Amanece pesadamente, como si le diera vergüenza. Junto a la fuente de la Salud las hojas más altas de los árboles reciben los primeros rayos y se agitan para dar envidia a sus hermanas menos afortunadas. Los castaños lloran el otoño con pesadas lágrimas secas y contemplan como aguas abajo el Carrión salva la isla Dos Aguas y se reencuentra consigo mismo camino de Dueñas y del suicidio. Junto al puente del obispo, parece que sólo hubiéramos tenido un obispo, los tres gigantescos paseantes se quejan del frío de la noche.

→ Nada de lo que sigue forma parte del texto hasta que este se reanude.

- Apo-[acyl-carrier protein] <=> Acyl-carrier protein. CoA + Apo-[acyl-carrier protein] <=> Adenosine 3',5'-bisphosphate + Acyl-carrier protein (R01625, EC 2.7.8.7). Catalysed by enterobactin synthetase component D / holo-[acyl-carrier protein] synthase: GN234_25605.
- (S)-3-Hydroxybutanoyl-CoA <=> Acetoacetyl-CoA. (S)-3-Hydroxybutanoyl-CoA + NAD+ <=> Acetoacetyl-CoA + NADH + H+ (R01975, EC 1.1.1.35). Catalysed by 3-hydroxyacyl-CoA dehydrogenase / enoyl-CoA hydratase / 3-hydroxybutyryl-CoA epimerase: GN234_27110; 3-hydroxyacyl-CoA dehydrogenase / enoyl-CoA hydratase / 3-hydroxybutyryl-CoA epimerase / enoyl-CoA isomerase: fadB (GN234_08805).
- N-Acetylornithine <=> N-Acetyl-L-glutamate 5-semialdehyde. N-Acetylornithine + 2-Oxoglutarate <=> N-Acetyl-L-glutamate 5-semialdehyde + L-Glutamate (R02283, EC 2.6.1.11). Catalysed by acetylornithine/N-succinyldiaminopimelate aminotransferase: GN234_23700.
- Prunasin <=> Mandelonitrile. Prunasin + H2O <=> Mandelonitrile + D-Glucose (R02558, EC 3.2.1.21). Catalysed by beta-glucosidase: bglX.
- (R,R)-Butane-2,3-diol <=> (R)-Acetoin. (R,R)-Butane-2,3-diol + NAD+ <=> (R)-Acetoin + NADH + H+ (R02946, EC 1.1.1.4). Catalysed by (R,R)-butanediol dehydrogenase / meso-butanediol dehydrogenase / diacetyl reductase: GN234_05140.
- Prunasin <=> Amygdalin. Prunasin + D-Glucose <=> Amygdalin + H2O (R02985, EC 3.2.1.21). Catalysed by beta-glucosidase: bglX.
- (S)-3-Hydroxybutanoyl-CoA <=> Crotonoyl-CoA. (S)-3-Hydroxybutanoyl-CoA <=> Crotonoyl-CoA + H2O (R03026, EC 4.2.1.17). Catalysed by enoyl-CoA hydratase: GN234_02730; 3-hydroxyacyl-CoA dehydrogenase / enoyl-CoA hydratase / 3-hydroxybutyryl-CoA epimerase: GN234_27110; 3-hydroxyacyl-CoA dehydrogenase / enoyl-CoA hydratase / 3-hydroxybutyryl-CoA epimerase / enoyl-CoA isomerase: fadB.
- (S)-2-Methylbutanoyl-CoA <=> 2-Methylbut-2-enoyl-CoA. (S)-2-Methylbutanoyl-CoA + Acceptor <=> 2-Methylbut-2-enoyl-CoA + Reduced acceptor (R03172, EC 1.3.8.1, 1.3.8.7). Catalysed by butyryl-CoA dehydrogenase: GN234_02725; acyl-CoA dehydrogenase: GN234_07980.
- Links (S)-2-Methylbutanoyl-CoA and CoA. (S)-2-Methylbutanoyl-CoA + Enzyme N6-(dihydrolipoyl)lysine <=> CoA + [Dihydrolipoyllysine-residue (2-methylpropanoyl)transferase] S-(2-methylbutanoyl)dihydrolipoyllysine (R03174, EC 2.3.1.168). Catalysed by 2-oxoisovalerate dehydrogenase E2 component (dihydrolipoyl transacylase): GN234_06085.
- 5-Phosphoribosylamine <=> 5'-Phosphoribosylglycinamide. ATP + 5-Phosphoribosylamine + Glycine <=> ADP + Orthophosphate + 5'-Phosphoribosylglycinamide (R04144, EC 6.3.4.13). Catalysed by phosphoribosylamine---glycine ligase: purD (GN234_14885).
- 5'-Phosphoribosylglycinamide <=> 5'-Phosphoribosyl-N-formylglycinamide. 10-Formyltetrahydrofolate + 5'-Phosphoribosylglycinamide <=> Tetrahydrofolate + 5'-Phosphoribosyl-N-formylglycinamide (R04325, EC 2.1.2.2). Catalysed by phosphoribosylglycinamide formyltransferase 1: purN (GN234_25740).
- 5'-Phosphoribosyl-N-formylglycinamide <=> 2-(Formamido)-N1-(5'-phosphoribosyl)acetamidine. ATP + 5'-Phosphoribosyl-N-formylglycinamide + L-Glutamine + H2O <=> ADP + Orthophosphate + 2-(Formamido)-N1-(5'-phosphoribosyl)acetamidine + L-Glutamate (R04463, EC 6.3.5.3). Catalysed by phosphoribosylformylglycinamidine synthase: purL (GN234_24225).
- 2-(Formamido)-N1-(5'-phosphoribosyl)acetamidine <=> Aminoimidazole ribotide. ATP + 2-(Formamido)-N1-(5'-phosphoribosyl)acetamidine <=> ADP + Orthophosphate + Aminoimidazole ribotide (R04208, EC 6.3.3.1). Catalysed by phosphoribosylformylglycinamidine cyclo-ligase: purM (GN234_25745).
- Aminoimidazole ribotide <=> 5-Carboxyamino-1-(5-phospho-D-ribosyl)imidazole. ATP + Aminoimidazole ribotide + HCO3- <=> ADP + Orthophosphate + 5-Carboxyamino-1-(5-phospho-D-ribosyl)imidazole (R07404, EC 6.3.4.18). Catalysed by 5-(carboxyamino)imidazole ribonucleotide synthase: GN234_17640.
- 5-Carboxyamino-1-(5-phospho-D-ribosyl)imidazole <=> 1-(5-Phospho-D-ribosyl)-5-amino-4-imidazolecarboxylate (R07405, EC 5.4.99.18). Catalysed by 5-(carboxyamino)imidazole ribonucleotide mutase: purE (GN234_17645).
- 1-(5-Phospho-D-ribosyl)-5-amino-4-imidazolecarboxylate <=> 1-(5'-Phosphoribosyl)-5-amino-4-(N-succinocarboxamide)-imidazole. ATP + 1-(5-Phospho-D-ribosyl)-5-amino-4-imidazolecarboxylate + L-Aspartate <=> ADP + Orthophosphate + 1-(5'-Phosphoribosyl)-5-amino-4-(N-succinocarboxamide)-imidazole (R04591, EC 6.3.2.6). Catalysed by phosphoribosylaminoimidazole-succinocarboxamide synthase: purC (GN234_11105).
- 1-(5'-Phosphoribosyl)-5-amino-4-(N-succinocarboxamide)-imidazole <=> 1-(5'-Phosphoribosyl)-5-amino-4-imidazolecarboxamide. 1-(5'-Phosphoribosyl)-5-amino-4-(N-succinocarboxamide)-imidazole <=> Fumarate + 1-(5'-Phosphoribosyl)-5-amino-4-imidazolecarboxamide (R04559, EC 4.3.2.2). Catalysed by adenylosuccinate lyase: purB (GN234_29085).
- 1-(5'-Phosphoribosyl)-5-amino-4-imidazolecarboxamide <=> 1-(5'-Phosphoribosyl)-5-formamido-4-imidazolecarboxamide. 10-Formyltetrahydrofolate + 1-(5'-Phosphoribosyl)-5-amino-4-imidazolecarboxamide <=> Tetrahydrofolate + 1-(5'-Phosphoribosyl)-5-formamido-4-imidazolecarboxamide (R04560, EC 2.1.2.3). Catalysed by phosphoribosylaminoimidazolecarboxamide formyltransferase / IMP cyclohydrolase: purH.
- 5'-Phosphoribosylglycinamide <=> 5'-Phosphoribosyl-N-formylglycinamide. Formate + ATP + 5'-Phosphoribosylglycinamide <=> ADP + Orthophosphate + 5'-Phosphoribosyl-N-formylglycinamide (R06974, EC 6.3.1.21). Catalysed by phosphoribosylglycinamide formyltransferase 2: purT (GN234_24320).
- (2S,3S)-3-Hydroxy-2-methylbutanoyl-CoA <=> 2-Methylacetoacetyl-CoA. (2S,3S)-3-Hydroxy-2-methylbutanoyl-CoA + NAD+ <=> 2-Methylacetoacetyl-CoA + NADH + H+ (R04203, EC 1.1.1.35). Catalysed by 3-hydroxyacyl-CoA dehydrogenase / enoyl-CoA hydratase / 3-hydroxybutyryl-CoA epimerase: GN234_27110; 3-hydroxyacyl-CoA dehydrogenase / enoyl-CoA hydratase / 3-hydroxybutyryl-CoA epimerase / enoyl-CoA isomerase: fadB.
- (2S,3S)-3-Hydroxy-2-methylbutanoyl-CoA <=> 2-Methylbut-2-enoyl-CoA. (2S,3S)-3-Hydroxy-2-methylbutanoyl-CoA <=> 2-Methylbut-2-enoyl-CoA + H2O (R04204, EC 4.2.1.17). Catalysed by enoyl-CoA hydratase: GN234_02730; 3-hydroxyacyl-CoA dehydrogenase / enoyl-CoA hydratase / 3-hydroxybutyryl-CoA epimerase: GN234_27110; 3-hydroxyacyl-CoA dehydrogenase / enoyl-CoA hydratase / 3-hydroxybutyryl-CoA epimerase / enoyl-CoA isomerase: fadB.
- 2-Octaprenyl-6-methoxy-1,4-benzoquinone <=> 2-Octaprenyl-3-methyl-6-methoxy-1,4-benzoquinone. 2-Octaprenyl-6-methoxy-1,4-benzoquinone + S-Adenosyl-L-methionine <=> 2-Octaprenyl-3-methyl-6-methoxy-1,4-benzoquinone + S-Adenosyl-L-homocysteine (R04990). Catalysed by demethylmenaquinone methyltransferase / 2-methoxy-6-polyprenyl-1,4-benzoquinol methylase: ubiE.
- Ethanol <=> Acetaldehyde. Ethanol + 2 Ferricytochrome c <=> 2 Ferrocytochrome c + Acetaldehyde + 2 H+ (R05198, EC 1.1.2.8). Catalysed by alcohol dehydrogenase (cytochrome c): GN234_02080, GN234_02105.
- 2-Octaprenyl-3-methyl-5-hydroxy-6-methoxy-1,4-benzoquinone <=> Ubiquinone-8. 2-Octaprenyl-3-methyl-5-hydroxy-6-methoxy-1,4-benzoquinone + S-Adenosyl-L-methionine <=> Ubiquinone-8 + S-Adenosyl-L-homocysteine (R05614, EC 2.1.1.64). Catalysed by 2-polyprenyl-6-hydroxyphenyl methylase / 3-demethylubiquinone-9 3-methyltransferase: ubiG.
- 3,5-Dihydroxy-phenylglycine <=> 3,5-Dihydroxyphenylglyoxylate. 3,5-Dihydroxy-phenylglycine + 2-Oxoglutarate <=> 3,5-Dihydroxyphenylglyoxylate + L-Glutamate (R06634, EC 2.6.1.103). Catalysed by (S)-3,5-dihydroxyphenylglycine transaminase: GN234_26590.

La niña tose con voz metálica, la madre dice que hay andancio y al padre le duelen los huesos, tanta humedad, ya se sabe. Mientras tanto en el otero, El Cristo, cegado, se pone la mano a modo de visera para seguir protegiendo la ciudad.
El primer coche rasga el asfalto del nuevo día y Palencia se lame la herida con gemidos de campanas lejanas que llaman a misa. Quizá fuera la señal que todos esperaban y las calles se llenan de apresurados viandantes camino del banco, de la oficina o del autobús. Alguien saluda en voz alta y ofrece un café con leche. Bares y tabernas reciben alborozados a quienes traspasan sus puertas y los cristales se empañan enseguida. Desde el exterior se ven formas espectrales, agitadas por la inquietud que dan siempre las prisas por llegar al trabajo. El humo espesa el local y parece fraguar entre los clientes de la barra.

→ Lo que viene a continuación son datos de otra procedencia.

One subsystem of Streptococcus pneumoniae R6 SEED model (ModelSEED/ProjectNotebooks), a genome-scale metabolic model of Streptococcus pneumoniae R6: 4 reactions and 4 genes.

1. ATP:alpha-D-glucose-1-phosphate adenyltransferase, EC 2.7.7.27
   ATP + Glucose-1-phosphate <-> PPi + ADPglucose  (cytosol)
   Genes: peg.1030 and peg.1031

2. UTP:alpha-D-glucose-1-phosphate uridylyltransferase, EC 2.7.7.9
   UTP + Glucose-1-phosphate <-> PPi + UDP-glucose  (cytosol)
   Genes: peg.1900

3. ATP:D-glucose 6-phosphotransferase, EC 2.7.1.1
   ATP + beta-D-Glucose <-> ADP + beta-D-Glucose 6-phosphate  (cytosol)
   Genes: peg.584

4. ATP:D-glucose 6-phosphotransferase, EC 2.7.1.1
   ATP + D-Glucose <-> ADP + D-glucose-6-phosphate  (cytosol)
   Genes: peg.584

Genes: peg.1030, peg.1031, peg.1900, peg.584

Subsystem: Sucrose Metabolism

Pasa la mañana, las sombras giran y encogen, los pasos se calman. Las chaquetas ya circulan abiertas. Hay quien, envalentonado, se la pone por encima de los hombros, ofreciendo gallardamente su pecho a las ráfagas del otoño mesetario. El sol templa el ritmo pausado de la pequeña capital, dos minutos al Ayuntamiento, tres a la oficina, otros dos a la plaza de abastos. La actividad cesa al mediodía y Berruguete, hierático, contempla desde su pedestal la plaza mayor. Sus soportales, que han visto pasar muchas generaciones de ciudadanos, se ríen de la vanidad humana encadenada a caprichosas corbatas o a extravagantes zapatos femeninos que parecen más puntiagudas armas arrojadizas que cómodo calzado.

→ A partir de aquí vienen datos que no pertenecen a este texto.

Metabolic pathways - Pandoraea apista (part 2 of 8)
KEGG pathway papi01100
Organism: Pandoraea apista (Prokaryotes > Bacteria > Betaproteobacteria > Pandoraea)

[Histidine biosynthesis, PRPP => histidine (module M00026, complete in this genome)]
3. Phosphoribosyl-AMP <=> 5-(5-Phospho-D-ribosylaminoformimino)-1-(5-phosphoribosyl)-imidazole-4-carboxamide. Phosphoribosyl-AMP + H2O <=> 5-(5-Phospho-D-ribosylaminoformimino)-1-(5-phosphoribosyl)-imidazole-4-carboxamide (R04037, EC 3.5.4.19). Catalysed by phosphoribosyl-AMP cyclohydrolase: SG18_06880.
4. 5-(5-Phospho-D-ribosylaminoformimino)-1-(5-phosphoribosyl)-imidazole-4-carboxamide <=> N-(5'-Phospho-D-1'-ribulosylformimino)-5-amino-1-(5''-phospho-D-ribosyl)-4-imidazolecarboxamide (R04640, EC 5.3.1.16). Catalysed by phosphoribosylformimino-5-aminoimidazole carboxamide ribotide isomerase: SG18_06890.
5. N-(5'-Phospho-D-1'-ribulosylformimino)-5-amino-1-(5''-phospho-D-ribosyl)-4-imidazolecarboxamide <=> D-erythro-1-(Imidazol-4-yl)glycerol 3-phosphate. N-(5'-Phospho-D-1'-ribulosylformimino)-5-amino-1-(5''-phospho-D-ribosyl)-4-imidazolecarboxamide + L-Glutamine <=> D-erythro-1-(Imidazol-4-yl)glycerol 3-phosphate + 1-(5'-Phosphoribosyl)-5-amino-4-imidazolecarboxamide + L-Glutamate (R04558, EC 4.3.2.10). Catalysed by imidazole glycerol-phosphate synthase subunit HisF: SG18_06885; imidazole glycerol-phosphate synthase subunit HisH: hisH (SG18_06895).
6. D-erythro-1-(Imidazol-4-yl)glycerol 3-phosphate <=> 3-(Imidazol-4-yl)-2-oxopropyl phosphate. D-erythro-1-(Imidazol-4-yl)glycerol 3-phosphate <=> 3-(Imidazol-4-yl)-2-oxopropyl phosphate + H2O (R03457, EC 4.2.1.19). Catalysed by imidazoleglycerol-phosphate dehydratase: SG18_06905.
7. 3-(Imidazol-4-yl)-2-oxopropyl phosphate <=> L-Histidinol phosphate. L-Histidinol phosphate + 2-Oxoglutarate <=> 3-(Imidazol-4-yl)-2-oxopropyl phosphate + L-Glutamate (R03243, EC 2.6.1.9). Catalysed by histidinol-phosphate aminotransferase: SG18_06910, SG18_17030.
8. L-Histidinol phosphate <=> L-Histidinol. L-Histidinol phosphate + H2O <=> L-Histidinol + Orthophosphate (R03013, EC 3.1.3.15). Catalysed by histidinol-phosphatase: SG18_15335; histidinol-phosphatase: SG18_03635.
9. L-Histidinol <=> L-Histidinal. L-Histidinol + NAD+ <=> L-Histidinal + NADH + H+ (R03012, EC 1.1.1.23). Catalysed by histidinol dehydrogenase: SG18_06920.
10. L-Histidinal <=> L-Histidine. L-Histidinal + H2O + NAD+ <=> L-Histidine + NADH + H+ (R01163, EC 1.1.1.23). Catalysed by histidinol dehydrogenase: SG18_06920.

[Lysine biosynthesis, succinyl-DAP pathway, aspartate => lysine (module M00016, complete in this genome)]
1. L-Aspartate <=> 4-Phospho-L-aspartate. ATP + L-Aspartate <=> ADP + 4-Phospho-L-aspartate (R00480, EC 2.7.2.4). Catalysed by aspartate kinase: SG18_17145.
2. 4-Phospho-L-aspartate <=> L-Aspartate 4-semialdehyde. L-Aspartate 4-semialdehyde + Orthophosphate + NADP+ <=> 4-Phospho-L-aspartate + NADPH + H+ (R02291, EC 1.2.1.11). Catalysed by aspartate-semialdehyde dehydrogenase: SG18_16965.
3. L-Aspartate 4-semialdehyde <=> (2S,4S)-4-Hydroxy-2,3,4,5-tetrahydrodipicolinate. L-Aspartate 4-semialdehyde + Pyruvate <=> (2S,4S)-4-Hydroxy-2,3,4,5-tetrahydrodipicolinate + H2O (R10147, EC 4.3.3.7). Catalysed by 4-hydroxy-tetrahydrodipicolinate synthase: SG18_14550, SG18_16650, SG18_20560, SG18_20790, SG18_24280, SG18_24545.
4. (2S,4S)-4-Hydroxy-2,3,4,5-tetrahydrodipicolinate <=> 2,3,4,5-Tetrahydrodipicolinate. 2,3,4,5-Tetrahydrodipicolinate + NAD+ + H2O <=> (2S,4S)-4-Hydroxy-2,3,4,5-tetrahydrodipicolinate + NADH + H+ (R04198, EC 1.17.1.8). Catalysed by 4-hydroxy-tetrahydrodipicolinate reductase: SG18_05710. Alternatively: 2,3,4,5-Tetrahydrodipicolinate + NADP+ + H2O <=> (2S,4S)-4-Hydroxy-2,3,4,5-tetrahydrodipicolinate + NADPH + H+ (R04199, EC 1.17.1.8). Catalysed by 4-hydroxy-tetrahydrodipicolinate reductase: SG18_05710.
5. 2,3,4,5-Tetrahydrodipicolinate <=> N-Succinyl-2-L-amino-6-oxoheptanedioate. Succinyl-CoA + 2,3,4,5-Tetrahydrodipicolinate + H2O <=> CoA + N-Succinyl-2-L-amino-6-oxoheptanedioate (R04365, EC 2.3.1.117). Catalysed by 2,3,4,5-tetrahydropyridine-2,6-dicarboxylate N-succinyltransferase: SG18_18850.
6. N-Succinyl-2-L-amino-6-oxoheptanedioate <=> N-Succinyl-LL-2,6-diaminoheptanedioate. N-Succinyl-LL-2,6-diaminoheptanedioate + 2-Oxoglutarate <=> N-Succinyl-2-L-amino-6-oxoheptanedioate + L-Glutamate (R04475, EC 2.6.1.17). Catalysed by acetylornithine/N-succinyldiaminopimelate aminotransferase: argD (SG18_03210); N-succinyldiaminopimelate aminotransferase: SG18_18855.
7. N-Succinyl-LL-2,6-diaminoheptanedioate <=> LL-2,6-Diaminoheptanedioate. N-Succinyl-LL-2,6-diaminoheptanedioate + H2O <=> Succinate + LL-2,6-Diaminoheptanedioate (R02734, EC 3.5.1.18). Catalysed by succinyl-diaminopimelate desuccinylase: SG18_18840.
8. LL-2,6-Diaminoheptanedioate <=> meso-2,6-Diaminoheptanedioate (R02735, EC 5.1.1.7). Catalysed by diaminopimelate epimerase: SG18_09955.
9. meso-2,6-Diaminoheptanedioate <=> L-Lysine. meso-2,6-Diaminoheptanedioate <=> L-Lysine + CO2 (R00451, EC 4.1.1.20). Catalysed by diaminopimelate decarboxylase: SG18_07105.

Llega el viento y barre las avenidas; las hojas se revuelven en los rincones y los peatones aprietan el paso temiendo doblar la siguiente esquina. A medida que la tarde cae la ciudad se encoge y entristece y cierra los ojos para no ver venir las sombras. Pudorosa, la castañera que vigila la sede del diario local se estira las enaguas y pregona su mercancía con voz engolada esperando que octubre sea su agosto. Al mortecino momento anterior al encendido de las farolas le sigue una súbita explosión de actividad. Cierran empresas y negocios y las calles se llenan de un apresurado bullicio que anuncia el final del día. Con la noche los semáforos aceleran su ritmo para acabar cuanto antes e irse a casa. Palencia, somnolienta, se acurruca y la calle Mayor por fin concilia el sueño.